§ **Stored items**
Sobic.001G469100 targets
Sorghum bicolor, PlantRegMap

Method: promoter motif matches that lie in conserved elements or pass the FunTFBS conservation filter

Targets with a functional binding site (FunTFBS) (26):
Sobic.003G294400, Sobic.005G050400, Sobic.003G159400, Sobic.010G230100, Sobic.001G475100, Sobic.003G013700, Sobic.002G362100, Sobic.007G009700, Sobic.006G272100, Sobic.003G278300, Sobic.009G183600, Sobic.002G269900, Sobic.006G061100, Sobic.001G094000, Sobic.003G176325, Sobic.010G119500, Sobic.008G057500, Sobic.009G005500, Sobic.006G223101, Sobic.001G501200, Sobic.004G080600, Sobic.006G012100, Sobic.006G205100, Sobic.009G185201, Sobic.006G251900,
Sobic.001G448600

Targets with a motif in a conserved element (114):
Sobic.001G432900, Sobic.001G081700, Sobic.002G206800, Sobic.003G172500, Sobic.002G076300, Sobic.001G359200, Sobic.006G248700, Sobic.001G204400, Sobic.006G069500, Sobic.004G236600, Sobic.009G143800, Sobic.009G005750, Sobic.010G250500, Sobic.004G147600, Sobic.003G266600, Sobic.006G131600, Sobic.009G148400, Sobic.001G307500, Sobic.007G154200, Sobic.004G146100, Sobic.007G008800, Sobic.003G335100, Sobic.009G111800, Sobic.002G266800, Sobic.006G211600,
Sobic.009G069500, Sobic.004G270200, Sobic.001G334600, Sobic.001G321400, Sobic.003G292100, Sobic.005G019700, Sobic.006G228300, Sobic.003G172600, Sobic.010G064300, Sobic.001G357400, Sobic.004G199800, Sobic.001G018200, Sobic.001G030100, Sobic.010G119600, Sobic.010G113400, Sobic.007G011700, Sobic.004G076600, Sobic.002G211501, Sobic.002G027800, Sobic.001G057600, Sobic.007G109600, Sobic.003G125500, Sobic.009G201400, Sobic.002G121900, Sobic.004G219600,
Sobic.006G021800, Sobic.009G137900, Sobic.003G239100, Sobic.004G134500, Sobic.001G476100, Sobic.010G168900, Sobic.003G035200, Sobic.002G030800, Sobic.001G310200, Sobic.001G104050, Sobic.009G080700, Sobic.006G065400, Sobic.010G242600, Sobic.009G220200, Sobic.002G016200, Sobic.008G006300, Sobic.003G347680, Sobic.008G081900, Sobic.003G443000, Sobic.001G451450, Sobic.004G349237, Sobic.010G159500, Sobic.006G120000, Sobic.003G301800, Sobic.001G136600,
Sobic.007G023400, Sobic.010G090500, Sobic.006G252600, Sobic.006G258500, Sobic.001G115200, Sobic.004G044100, Sobic.009G156200, Sobic.003G172000, Sobic.002G115400, Sobic.006G045601, Sobic.001G248200, Sobic.003G019000, Sobic.008G123200, Sobic.009G234100, Sobic.002G309150, Sobic.003G148500, Sobic.001G278500, Sobic.004G223350, Sobic.004G080350, Sobic.010G227000, Sobic.006G071814, Sobic.008G160400, Sobic.002G376700, Sobic.008G137901, Sobic.001G111366,
Sobic.005G013901, Sobic.003G314533, Sobic.005G130700, Sobic.005G019800, Sobic.009G090500, Sobic.003G233900, Sobic.006G170000, Sobic.001G207301, Sobic.004G199900, Sobic.010G257000, Sobic.001G182100, Sobic.009G134600, Sobic.007G095500, Sobic.006G106500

§ **TASK GOAL**
Your answer should be the lines above from the one containing "Method: promoter motif" through the one containing "Targets with a functional", copied exactly and with both ends kept.

§ **ANSWER SECTION**
Method: promoter motif matches that lie in conserved elements or pass the FunTFBS conservation filter

Targets with a functional binding site (FunTFBS) (26):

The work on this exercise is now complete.